Photo by Thought Catalog on Unsplash

To be honest, I had no idea what I was doing in 2015 when I decided to take writing seriously. Five years later, I don’t still know what I’m doing on most days, but I’m not as confused as I was then. Looking retrospectively, there are a lot of things I wish I never did and things I want to stop doing and that is what this article will be about. Sit tight as we explore five things every writer should avoid like a plague!

1. Put Yourself in a Box

My writing journey started with writing flash fiction and articles. At that point I was so sure I had found my calling. Poetry was the last thing on my mind. It was for some certain people. All the shakespeareans and faithful scholars of Maya Angelou. I didn’t even give it a thought till someoneI met then literally pushed me to try it out.
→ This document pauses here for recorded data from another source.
Mada85 (Talon-Jost/SynCom): salidroside biosynthesis
Organism: an organism or community that the file does not name
35 reactions and 5 genes.

reaction | equation | compartment | EC | gene rule | PMID
rxn00543_c0: Ethanol:NAD+ oxidoreductase | NAD + Ethanol ⇌ H+ + NADH + Acetaldehyde | cytosol | 1.1.1.1 | gnl_DSMZ_unitig_0_quiver_consensus_2972140_2971001 | -
rxn00763_c0: Glycerol:NAD+ oxidoreductase | NAD + Glycerol ⇌ H+ + NADH + D-Glyceraldehyde | cytosol | 1.1.1.21, 1.1.1.139 | gnl_DSMZ_unitig_0_quiver_consensus_2972140_2971001 or gnl_DSMZ_unitig_0_quiver_consensus_3103275_3102448 or gnl_DSMZ_unitig_0_quiver_consensus_3231170_3232030 | -
rxn01530_c0: Retinol:NAD+ oxidoreductase | NAD + Retinol ⇌ H+ + NADH + Retinal | cytosol | 1.1.1.1 | gnl_DSMZ_unitig_0_quiver_consensus_2972140_2971001 | -
rxn01564_c0: Tryptamine:oxygen oxidoreductase(deaminating)(flavin-containing) | H2O + O2 + Tryptamine → H2O2 + NH3 + Indoleacetaldehyde | cytosol | 1.4.3.4, 1.4.3.9 | gnl_DSMZ_unitig_0_quiver_consensus_1237589_1238872 | -
rxn01710_c0: Propane-1,3-diol:NAD+ 1-oxidoreductase | H+ + NADH + Propanal ⇌ NAD + Optal | cytosol | 1.1.1.202 | gnl_DSMZ_unitig_0_quiver_consensus_2963913_2965154 or gnl_DSMZ_unitig_0_quiver_consensus_2972140_2971001 | -
rxn01715_c0: Tyramine:oxygen oxidoreductase(deaminating)(flavin-containing) | H2O + O2 + Tyramine → H2O2 + NH3 + 4-Hydroxyphenylacetaldehyde | cytosol | 1.4.3.4, 1.4.3.9 | gnl_DSMZ_unitig_0_quiver_consensus_1237589_1238872 | -
rxn02996_c0: 4-Hydroxyphenylethanol:NAD+ oxidoreductase | NAD + Tyrosol ⇌ H+ + NADH + 4-Hydroxyphenylacetaldehyde | cytosol | 1.1.1.1 | gnl_DSMZ_unitig_0_quiver_consensus_2972140_2971001 | -
rxn01833_c0: Aminoacetone:oxygen oxidoreductase(deaminating)(flavin-containing) | H2O + O2 + Aminoacetone → H2O2 + NH3 + 2-Oxopropanal | cytosol | 1.4.3.4, 1.4.3.9 | gnl_DSMZ_unitig_0_quiver_consensus_1237589_1238872 | -
rxn01836_c0: 4-[(1R)-2-Amino-1-hydroxyethyl]-1,2-benzenediol:oxygen oxidoreductase(deaminating)(flavin-containing) | H2O + O2 + Arterenol → H2O2 + NH3 + 3,4-Dihydroxymandelaldehyde | cytosol | 1.4.3.4, 1.4.3.9 | gnl_DSMZ_unitig_0_quiver_consensus_1237589_1238872 | -
rxn03333_c0: 3,4-Dihydroxyphenylethyleneglycol:NAD+ oxidoreductase | NAD + 3,4-Dihydroxyphenylethyleneglycol ⇌ H+ + NADH + 3,4-Dihydroxymandelaldehyde | cytosol | 1.1.1.1 | gnl_DSMZ_unitig_0_quiver_consensus_2972140_2971001 | -
rxn01902_c0: Phenylethylalcohol:NAD+ oxidoreductase | NAD + 2-phenylethanol ⇌ H+ + NADH + alpha-Tolualdehyde | cytosol | 1.1.1.1 | gnl_DSMZ_unitig_0_quiver_consensus_2972140_2971001 | -
rxn01903_c0: Phenethylamine:oxygen oxidoreductase (deaminating) | H2O + O2 + Phenethylamine → H2O2 + NH3 + alpha-Tolualdehyde | cytosol | 1.4.3.4, 1.4.3.9 | gnl_DSMZ_unitig_0_quiver_consensus_1237589_1238872 | -
rxn02081_c0: 5-Hydroxytryptamine:oxygen oxidoreductase(deaminating)(flavin-containing) | H2O + O2 + Serotonin → H2O2 + NH3 + 5-Hydroxyindoleacetaldehyde | cytosol | 1.4.3.4, 1.4.3.9 | gnl_DSMZ_unitig_0_quiver_consensus_1237589_1238872 | -
rxn02087_c0: 4-[(1R)-1-Hydroxy-2-(methylamino)ethyl]-1,2-benzenediol:oxygen oxidoreductase(deaminating)(flavin-containing) | H2O + O2 + L-Adrenaline → H2O2 + Methanamine + 3,4-Dihydroxymandelaldehyde | cytosol | 1.4.3.4, 1.4.3.9 | gnl_DSMZ_unitig_0_quiver_consensus_1237589_1238872 | -
rxn02826_c0: N-Acetylputrescine:oxygen oxidoreductase(deaminating)(flavin-containing) | H2O + O2 + N-Acetylputrescine → H2O2 + NH3 + N4-Acetylaminobutanal | cytosol | 1.4.3.4, 1.4.3.9 | gnl_DSMZ_unitig_0_quiver_consensus_1237589_1238872 | -
rxn02993_c0: 4-(2-Aminoethyl)-1,2-benzenediol:oxygen oxidoreductase(deaminating)(flavin-containing) | H2O + O2 + Dopamine → H2O2 + NH3 + Protocatechuatealdehyde | cytosol | 1.4.3.4, 1.4.3.9 | gnl_DSMZ_unitig_0_quiver_consensus_1237589_1238872 | -
rxn03195_c0: N-Methylhistamine:oxygen oxidoreductase (deaminating) (copper-containing) | H2O + O2 + 3-Methylhistamine → H2O2 + NH3 + Methylimidazoleacetaldehyde | cytosol | 1.4.3.4, 1.4.3.9 | gnl_DSMZ_unitig_0_quiver_consensus_1237589_1238872 | -
rxn03282_c0: rxn03282 | NAD + 5beta-Cholestane-3alpha,7alpha,26-triol ⇌ H+ + NADH + 3alpha,7alpha-Dihydroxy-5beta-cholestan-26-al | cytosol | 1.1.1.1 | gnl_DSMZ_unitig_0_quiver_consensus_2972140_2971001 | -
rxn03342_c0: 3-Methoxytyramine:oxygen oxidoreductase (deaminating) (copper-containing) | H2O + O2 + 3-Methoxytyramine → H2O2 + NH3 + 3-Methoxy-4-hydroxyphenylacetaldehyde | cytosol | 1.4.3.4, 1.4.3.9 | gnl_DSMZ_unitig_0_quiver_consensus_1237589_1238872 | -
rxn03345_c0: L-Normetanephrine:oxygen oxidoreductase (deaminating) (copper-containing) | H2O + O2 + L-Normetanephrine → H2O2 + NH3 + 3-Methoxy-4-hydroxyphenylglycolaldehyde | cytosol | 1.4.3.4, 1.4.3.9 | gnl_DSMZ_unitig_0_quiver_consensus_1237589_1238872 | -
rxn03346_c0: L-Metanephrine:oxygen oxidoreductase (deaminating) (flavin-containing) | H2O + O2 + L-Metanephrine → H2O2 + Methanamine + 3-Methoxy-4-hydroxyphenylglycolaldehyde | cytosol | 1.4.3.4, 1.4.3.9 | gnl_DSMZ_unitig_0_quiver_consensus_1237589_1238872 | -
rxn03358_c0: 3-Hydroxykynurenamine:oxygen oxidoreductase(deaminating)(flavin-containing) | O2 + 3-Hydroxykynurenamine → H2O2 + NH3 + Quinoline-4,8-diol | cytosol | 1.4.3.4, 1.4.3.9 | gnl_DSMZ_unitig_0_quiver_consensus_1237589_1238872 | -
rxn03359_c0: 5-Hydroxykynurenamine:oxygen oxidoreductase(deaminating)(flavin-containing) | O2 + 5-Hydroxykynurenamine → H2O2 + NH3 + Quinoline-4,6-diol | cytosol | 1.4.3.4, 1.4.3.9 | gnl_DSMZ_unitig_0_quiver_consensus_1237589_1238872 | -
rxn03955_c0: 3-Methylbutanol:NAD(P) oxidoreductase | NAD + Isoamyl alcohol ⇌ H+ + NADH + 3-Methylbutanal | cytosol | 1.1.1.1 | gnl_DSMZ_unitig_0_quiver_consensus_2972140_2971001 | -
rxn04726_c0: 1-hydroxymethylnaphthalene:NAD+ oxidoreductase | NAD + 1-Naphthalenemethanol ⇌ H+ + NADH + 1-Naphthaldehyde | cytosol | 1.1.1.1 | gnl_DSMZ_unitig_0_quiver_consensus_2972140_2971001 | -
rxn04736_c0: (2-naphthyl)methanol:NAD+ oxidoreductase | NAD + (2-Naphthyl)methanol ⇌ H+ + NADH + 2-Naphthaldehyde | cytosol | 1.1.1.1 | gnl_DSMZ_unitig_0_quiver_consensus_2972140_2971001 | -
rxn04908_c0: Trichloroethanol:NAD+ oxidoreductase | H+ + NADH + Chloral hydrate → H2O + NAD + Trichloroethanol | cytosol | 1.1.1.1 | gnl_DSMZ_unitig_0_quiver_consensus_2972140_2971001 | -
rxn11809_c0: alcophosphamide:NAD+ oxidoreductase | H+ + NADH + Aldophosphamide ⇌ NAD + Alcophosphamide | cytosol | 1.1.1.1 | gnl_DSMZ_unitig_0_quiver_consensus_2972140_2971001 | -
rxn11834_c0: 2-phenyl-1,3-propanediol monocarbamate:NAD+ oxidoreductase | NAD + 2-Phenyl-1,3-propanediol monocarbamate ⇌ H+ + NADH + 3-Carbamoyl-2-phenylpropionaldehyde | cytosol | 1.1.1.1 | gnl_DSMZ_unitig_0_quiver_consensus_2972140_2971001 | -
rxn11838_c0: 4-hydroxy-5-phenyltetrahydro-1,3-oxazin-2-one:NAD+ oxidoreductase | NAD + 4-Hydroxy-5-phenyltetrahydro-1,3-oxazin-2-one ⇌ H+ + NADH + 5-Phenyl-1,3-oxazinane-2,4-dione | cytosol | 1.1.1.1 | gnl_DSMZ_unitig_0_quiver_consensus_2972140_2971001 | -
rxn11875_c0: didemethylcitalopram:oxygen oxidoreductase(deaminating)(flavin-containing) | H2O + O2 + Didemethylcitalopram → H2O2 + NH3 + Citalopram aldehyde | cytosol | 1.4.3.4, 1.4.3.9 | gnl_DSMZ_unitig_0_quiver_consensus_1237589_1238872 | -
rxn12038_c0: Citalopram:oxygen oxidoreductase(deaminating)(flavin-containing) | H2O + O2 + Citalopram → H2O2 + Citalopram aldehyde + (CH3)2NH | cytosol | 1.4.3.4, 1.4.3.9 | gnl_DSMZ_unitig_0_quiver_consensus_1237589_1238872 | -
rxn12039_c0: Demethylcitalopram:oxygen oxidoreductase(deaminating)(flavin-containing) | H2O + O2 + Demethylcitalopram → H2O2 + Methanamine + Citalopram aldehyde | cytosol | 1.4.3.4, 1.4.3.9 | gnl_DSMZ_unitig_0_quiver_consensus_1237589_1238872 | -
rxn14054_c0: trans-3-Chloro-2-propene-1-ol:NAD+ oxidoreductase | NAD + trans-3-Chloro-2-propene-1-ol ⇌ H+ + NADH + 3-Chloroallyl aldehyde | cytosol | 1.1.1.1 | gnl_DSMZ_unitig_0_quiver_consensus_2972140_2971001 | -
rxn14089_c0: cis-3-Chloro-2-propene-1-ol:NAD+ oxidoreductase | NAD + cis-3-Chloro-2-propene-1-ol ⇌ H+ + NADH + cis-3-Chloroallyl aldehyde | cytosol | 1.1.1.1 | gnl_DSMZ_unitig_0_quiver_consensus_2972140_2971001 | -

Genes: gnl_DSMZ_unitig_0_quiver_consensus_2972140_2971001, gnl_DSMZ_unitig_0_quiver_consensus_3103275_3102448, gnl_DSMZ_unitig_0_quiver_consensus_3231170_3232030, gnl_DSMZ_unitig_0_quiver_consensus_1237589_1238872, gnl_DSMZ_unitig_0_quiver_consensus_2963913_2965154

I can boldly say I have written more poetry than any other forms of writing. I even grew to performing poems. So, you see, you don’t really know your ‘limit’ because you don’t have one. The ability to bend words to any shape in itself is a super power that can be expressed in various ways. Do your future self a favor and diversify a little, we all still figuring this out.

2. Swallow the Lie that Talent is all You Need

2020 was the year this truth hit me really hard. You know, being a writer is really cool. ‘What do you do?’ ‘Amma Writer!’ It just has this sleekness. But, beware of bearing that title without doing the work. To build a successful career as a writer, you need wayyy beyond talent. Talent is the key that grants you initial access to this path at all. However, along the line you’ll need to develop consistency, resilience, dedication and did I mention consistency. I’m not even gonna lie, it can get hard and lonely on this path. On most days, you just want to curl up on your bed and binge watch all your Netflix series. Like the rest of us, you are human and you need breaks and you have an entire life outside writing. That’s okay. In fact, a few minutes ago before I put myself to writing this, the last thing I wanted to do was write. However over the last few months I have developed a theory around why most times I don’t feel like writing. That leads to the next point.

3. Expecting Perfection

Do you realize that the very things you overthink about doing or excessively mentally plan for don’t get done and if they do,it’s never perfect. I mean, nothing in this world is. When it comes to writing, most times we expect to wake up writing best sellers and never suck. Sorry to disappoint you but everybody will suck. As a matter of fact, your greatest work of today might just have you cringing in the next few years because that is what growth is about. Doing crap and growing to do less crap. We are all growing and doing our very best at every stage but we might not just get it perfectly the first few years and that’s okay because we are getting better by trying at all. Taking a few steps, however minute, still moves us closer to the destination.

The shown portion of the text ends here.